Steven Chown Seminar: The Changing Form of Antarctic Biodiversity

ESC 110 See map
21 Sachem St
New Haven, CT 06511

Antarctic biodiversity is much more extensive, ecologically diverse and biogeographically structured than previously thought. Understanding of how this diversity is distributed in marine and terrestrial systems, the mechanisms underlying its spatial variation, and its global significance is growing rapidly. Broadly recognizable drivers of diversity variation include energy availability and historical refugia. Within the diverse and spatially structured microbiota, unusual functional pathways, such as trace gas scavenging, are now known to be essential in carbon-poor systems. The impacts of local human activities and global environmental change pose challenges to Antarctic biodiversity and current understanding thereof despite relative isolation of the region. Life in the Antarctic and the Southern Ocean is surprisingly rich, and as much at risk from environmental change as it is elsewhere.

Steven Chown is Professor of Biological Sciences at Monash University, Melbourne, Australia. He founded and was inaugural Director of the South African National Centre of Excellence for Invasion Biology (2004-2012) and was previously Head of the School of Biological Sciences at Monash University (2013-2017). He now co-leads the Sustainable Development Strategy Group at Monash. A key part of his research concerns the biological impacts of the major global change drivers, with a substantial focus on the Antarctic and Southern Ocean.
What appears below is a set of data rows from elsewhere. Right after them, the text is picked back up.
Thiamine metabolism - Burkholderia plantarii ATCC 43733
KEGG pathway bpla00730
Organism: Burkholderia plantarii ATCC 43733 (Prokaryotes > Bacteria > Betaproteobacteria > Burkholderia)
Class: Metabolism > Metabolism of cofactors and vitamins

Thiamine salvage pathway, HMP/HET => TMP (module M00899, complete in this genome):
1) 5-(2-Hydroxyethyl)-4-methylthiazole => 4-Methyl-5-(2-phosphooxyethyl)thiazole. ATP + 5-(2-Hydroxyethyl)-4-methylthiazole <=> ADP + 4-Methyl-5-(2-phosphooxyethyl)thiazole (R04448, EC 2.7.1.50). Catalysed by hydroxyethylthiazole kinase: bpln_1g17430.
2) New starting compound: 4-Amino-5-hydroxymethyl-2-methylpyrimidine => 4-Amino-2-methyl-5-(phosphooxymethyl)pyrimidine. ATP + 4-Amino-5-hydroxymethyl-2-methylpyrimidine <=> ADP + 4-Amino-2-methyl-5-(phosphooxymethyl)pyrimidine (R03471, EC 2.7.1.49). Catalysed by hydroxymethylpyrimidine/phosphomethylpyrimidine kinase: bpln_1g07040, bpln_1g24450, bpln_2g23700.
3) 4-Amino-2-methyl-5-(phosphooxymethyl)pyrimidine => 4-Amino-5-hydroxymethyl-2-methylpyrimidine diphosphate. ATP + 4-Amino-2-methyl-5-(phosphooxymethyl)pyrimidine <=> ADP + 4-Amino-5-hydroxymethyl-2-methylpyrimidine diphosphate (R04509, EC 2.7.4.7). Catalysed by hydroxymethylpyrimidine/phosphomethylpyrimidine kinase: bpln_1g07040, bpln_1g24450, bpln_2g23700.
4) 4-Amino-5-hydroxymethyl-2-methylpyrimidine diphosphate + 4-Methyl-5-(2-phosphooxyethyl)thiazole => Thiamin monophosphate. 4-Amino-5-hydroxymethyl-2-methylpyrimidine diphosphate + 4-Methyl-5-(2-phosphooxyethyl)thiazole <=> Diphosphate + Thiamin monophosphate (R03223, EC 2.5.1.3). Catalysed by thiamine-phosphate pyrophosphorylase: bpln_1g03080.

Thiamine biosynthesis, prokaryotes, AIR (+ DXP/glycine) => TMP/TPP (module M00895, partly present):
1) Sulfur-carrier protein => Adenylyl-[sulfur-carrier protein]. Reaction R07459. No gene of this genome is placed on this step.
2) Adenylyl-[sulfur-carrier protein] => Thiocarboxy-[sulfur-carrier protein]. Reaction R07461. No gene of this genome is placed on this step.
3) New starting compound: Glycine => Iminoglycine. Glycine + Oxygen <=> Iminoglycine + Hydrogen peroxide (R07463, EC 1.4.3.19). Catalysed by glycine oxidase: bpln_1g03050.
4) 1-Deoxy-D-xylulose 5-phosphate + Iminoglycine + Thiocarboxy-[sulfur-carrier protein] => 2-[(2R,5Z)-2-Carboxy-4-methylthiazol-5(2H)-ylidene]ethyl phosphate. 1-Deoxy-D-xylulose 5-phosphate + Iminoglycine + Thiocarboxy-[sulfur-carrier protein] <=> 2-[(2R,5Z)-2-Carboxy-4-methylthiazol-5(2H)-ylidene]ethyl phosphate + Sulfur-carrier protein + 2 H2O (R10247, EC 2.8.1.10). Catalysed by thiazole synthase: bpln_1g03070.
5) 2-[(2R,5Z)-2-Carboxy-4-methylthiazol-5(2H)-ylidene]ethyl phosphate => 2-(2-Carboxy-4-methylthiazol-5-yl)ethyl phosphate. Reaction R09977. No gene of this genome is placed on this step.
6) New starting compound: Aminoimidazole ribotide => 4-Amino-2-methyl-5-(phosphooxymethyl)pyrimidine. Aminoimidazole ribotide + S-Adenosyl-L-methionine <=> 4-Amino-2-methyl-5-(phosphooxymethyl)pyrimidine + 5'-Deoxyadenosine + L-Methionine + Formate + CO (R03472, EC 4.1.99.17). Catalysed by phosphomethylpyrimidine synthase: bpln_1g10330.
7) 4-Amino-2-methyl-5-(phosphooxymethyl)pyrimidine => 4-Amino-5-hydroxymethyl-2-methylpyrimidine diphosphate. Reaction R04509 (bpln_1g07040, bpln_1g24450, bpln_2g23700), as in step 3 of module M00899.
8) 4-Amino-5-hydroxymethyl-2-methylpyrimidine diphosphate + 2-(2-Carboxy-4-methylthiazol-5-yl)ethyl phosphate => Thiamin monophosphate. 4-Amino-5-hydroxymethyl-2-methylpyrimidine diphosphate + 2-(2-Carboxy-4-methylthiazol-5-yl)ethyl phosphate <=> Thiamin monophosphate + Diphosphate + CO2 (R10712, EC 2.5.1.3). Catalysed by thiamine-phosphate pyrophosphorylase: bpln_1g03080.
9) Thiamin monophosphate => Thiamin diphosphate. ATP + Thiamin monophosphate <=> ADP + Thiamin diphosphate (R00617, EC 2.7.4.16). Catalysed by thiamine-monophosphate kinase: bpln_1g04990.

Further reactions:
* Thiamin monophosphate => Thiamine. Thiamin monophosphate + H2O <=> Thiamine + Orthophosphate (R02135, EC 3.1.3.100). Catalysed by ribosome biogenesis GTPase / thiamine phosphate phosphatase: bpln_1g09030.
* Thiamin diphosphate => Thiamin monophosphate. Thiamin diphosphate + H2O <=> Thiamin monophosphate + Orthophosphate (R00615, EC 3.6.1.-). Catalysed by ribosome biogenesis GTPase / thiamine phosphate phosphatase: bpln_1g09030.
* Thiamin diphosphate => Thiamin triphosphate. Thiamin diphosphate + ADP <=> Thiamin triphosphate + AMP (R11319, EC 2.7.4.3). Catalysed by adenylate kinase: bpln_1g29570.
* Thiamine => 5-(2-Hydroxyethyl)-4-methylthiazole. Thiamine + Pyridine <=> Heteropyrithiamine + 5-(2-Hydroxyethyl)-4-methylthiazole (R02863, EC 2.5.1.2). Catalysed by thiamine pyridinylase: bpln_2g23690.
* D-Glyceraldehyde 3-phosphate + Pyruvate => 1-Deoxy-D-xylulose 5-phosphate. Pyruvate + D-Glyceraldehyde 3-phosphate <=> 1-Deoxy-D-xylulose 5-phosphate + CO2 (R05636, EC 2.2.1.7). Catalysed by 1-deoxy-D-xylulose-5-phosphate synthase: bpln_1g10470, bpln_2g21650.
* [Enzyme]-cysteine + L-Cysteine => [Enzyme]-S-sulfanylcysteine. [Enzyme]-cysteine + L-Cysteine <=> [Enzyme]-S-sulfanylcysteine + L-Alanine (R07460, EC 2.8.1.7). Catalysed by cysteine desulfurase: bpln_1g25570, bpln_2g20880.

Modules complete in this genome:
* Thiamine salvage pathway, HMP/HET => TMP (M00899)
- ATP + D-Tagatose 6-phosphate -> ADP + H+ + D-Tagatose 1,6-biphosphate in the cytosol. Phosphofructokinase (EC 2.7.1.56), encoded by WP_025421603.1 or WP_025424059.1 or WP_025424335.1 or (WP_025420953.1 and WP_025423846.1).
- D-Glucuronate <-> D-Fructuronate in the cytosol. Glucuronate isomerase (D-glucuronate) (EC 5.3.1.12), encoded by WP_025423754.1.
- D-Mannonate + NAD+ <-> D-Fructuronate + H+ + NADH in the cytosol. Mannonate oxidoreductase (EC 1.1.1.57), encoded by WP_025420306.1 or WP_025421250.1.
- D-Galacturonate <-> D-Tagaturonate in the cytosol. Glucuronate isomerase (D-galacturonate) (EC 5.3.1.12), encoded by WP_025423754.1.
- D-Altronate + NAD+ <-> H+ + NADH + D-Tagaturonate in the cytosol. Tagaturonate reductase (EC 1.1.1.58), encoded by WP_025423753.1.
- H+ + Hydroxypyruvate + NADH -> (R)-Glycerate + NAD+ in the cytosol. Hydroxypyruvate reductase (NADH) (EC 1.1.1.81), encoded by WP_025420362.1 or WP_025420783.1 or WP_025422380.1 or WP_025423209.1 or WP_051440140.1.
- H+ + Hydroxypyruvate + NADPH -> (R)-Glycerate + NADP+ in the cytosol. Hydroxypyruvate reductase (NADPH) (EC 1.1.1.81), encoded by WP_025420362.1 or WP_025422380.1.
- 5-Dehydro-D-gluconate + H+ + NADH <-> L-Idonate + NAD+ in the cytosol. L-idonate 5-dehydrogenase (EC 1.1.1.366), encoded by WP_025424182.1.
- 5-Dehydro-D-gluconate + H+ + NADPH -> L-Idonate + NADP+ in the cytosol. L-indonate 5-dehydrogenase (NADP) (EC 1.1.1.264), encoded by WP_025424182.1.
- Myo-Inositol + NADP+ <-> H+ + NADPH + 2-Inosose in the cytosol. Ketoinositol reductase, encoded by WP_025421782.1.
- H2O + Lactose -> D-Galactose + D-Glucose in the cytosol. B-galactosidase (EC 3.2.1.23), encoded by WP_025421345.1 or WP_025422873.1.
- H2O + Lactose -> D-Galactose + D-Glucose in the periplasm. B-galactosidase (EC 3.2.1.23), encoded by WP_025422873.1.
- L-Lyxose -> L-Xylulose in the cytosol. Lyxose isomerase (EC 5.3.1.-), encoded by WP_025420971.1.
- ATP + L-Xylulose -> ADP + H+ + L-Xylulose 5-phosphate in the cytosol. L-xylulokinase (EC 2.7.1.53), encoded by WP_025422205.1 or WP_025423833.1.
- L-Xylulose 5-phosphate -> L-Ribulose 5-phosphate in the cytosol. L-xylulose 5-phosphate 3-epimerase (EC 5.1.3.22), no gene assigned.
- D-Malate + NAD+ -> CO2 + NADH + Pyruvate in the cytosol. Malate decarboxylating oxidoreductase (decarboxylating) (EC 1.1.1.83), no gene assigned.
- H2O + 2(alpha-D-Mannosyl-6-phosphate)-D-glycerate -> (R)-Glycerate + D-Mannose 6-phosphate in the cytosol. 2-O-alpha-mannosyl-6-phosphate-D-glycerate hydrolase (EC 3.2.1.170), no gene assigned.
- D-Mannose 1-phosphate <-> D-Mannose 6-phosphate in the cytosol. Phosphomannomutase (EC 5.4.2.8), encoded by WP_025421659.1.
- D-Mannonate -> 2-Dehydro-3-deoxy-D-gluconate + H2O in the cytosol. D-mannonate hydrolyase (EC 4.2.1.8), encoded by WP_025421249.1 or WP_025424271.1.
- 2-Oxobutanoate + CoA -> Formate + Propanoyl-CoA in the cytosol. 2-Oxobutanoate formate lyase (EC 2.3.1.54), encoded by WP_025421290.1 or (WP_025422309.1 and WP_025422310.1) or (WP_025422810.1 and WP_025422811.1) or (WP_025421290.1 and WP_025422810.1 and WP_025422811.1).
- 2-Phosphoglycolate + H2O -> Glycolate + Phosphate in the cytosol. Phosphoglycolate phosphatase (EC 3.1.3.18), encoded by WP_025420644.1 or WP_025422268.1 or WP_071881995.1.
- H2O + Alpha-D-Ribose 5-phosphate -> Phosphate + D-Ribose in the periplasm. Ribose 5-phosphate phosphatase, no gene assigned.
- L-Rhamnose <-> L-Rhamnulose in the cytosol. L-rhamnose isomerase (EC 5.3.1.14), encoded by WP_025420971.1.
- ATP + L-Rhamnulose -> ADP + H+ + L-Rhamnulose 1-phosphate in the cytosol. Rhamnulokinase (EC 2.7.1.5), encoded by WP_038668182.1.
- H2O + Sucrose -> D-Fructose + D-Glucose in the cytosol. Sucrose hydrolyzing enzyme (EC 3.2.1.48), no gene assigned.
- 2-Oxoglutarate + O2 + Taurine -> Aminoacetaldehyde + CO2 + H+ + Sulfite + Succinate in the cytosol. Taurine dioxygenase (EC 1.14.11.17), encoded by WP_025424212.1.
- H2O + Trehalose -> 2 D-Glucose in the periplasm. Alpha,alpha-trehalase (periplasm) (EC 3.2.1.28), encoded by WP_025421202.1 or WP_025423865.1.
- H2O + UDP-N-acetyl-D-galactosamine -> N-Acetyl-D-galactosamine 1-phosphate + 2 H+ + UMP in the periplasm. UDP-N-acetyl-D-galactosamine pyrophosphohydrolase (periplasm) (EC 3.6.1.45), no gene assigned.
- N-Acetyl-D-galactosamine 1-phosphate + H2O -> N-Acetyl-D-galactosamine + Phosphate in the periplasm. N-acetyl-D-galactosamine 1-phosphatase (periplasm) (EC 3.1.3.10), no gene assigned.
- H2O + UDP-N-acetyl-D-glucosamine -> N-Acetyl-D-glucosamine 1-phosphate + 2 H+ + UMP in the periplasm. UDP-N-acetyl-D-glucosamine pyrophosphohydrolase (periplasm) (EC 3.6.1.45), no gene assigned.
- H2O + UDPgalactose -> Alpha-D-Galactose 1-phosphate + 2 H+ + UMP in the periplasm. UDPgalactose pyrophosphohydrolase (EC 3.6.1.45), no gene assigned.
- Alpha-D-Galactose 1-phosphate + H2O -> D-Galactose + Phosphate in the periplasm. D-galactose 1-phosphatase (EC 3.1.3.94), encoded by WP_025420759.1.
- H2O + UDPglucose -> D-Glucose 1-phosphate + 2 H+ + UMP in the periplasm. UDPglucose pyrophosphohydrolase (EC 3.6.1.9), no gene assigned.
- H2O + UDP-D-glucuronate -> D-Glucuronate 1-phosphate + 2 H+ + UMP in the periplasm. UDP-D-glucuronate pyrophosphohydrolase (periplasm), no gene assigned.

He has published widely, including some 400 scientific papers and several scientific and popular books. For many years, he has represented the Scientific Committee on Antarctic Research (SCAR) at the Antarctic Treaty Consultative Meetings. Currently he is President of SCAR, Australian Delegate to SCAR, and Chair of the National Committee for Antarctic Research of the Australian Academy of Science. Previously he was South African Delegate to SCAR and Chair of the South African National Committee for SCAR. Steven is the inaugural recipient of the Tinker-Muse Prize for Science and Policy in Antarctica. He has also received the SCAR Medal for Excellence in Antarctic Research, the South African Antarctic Gold Medal, and the Zoological Society of Southern Africa Gold Medal.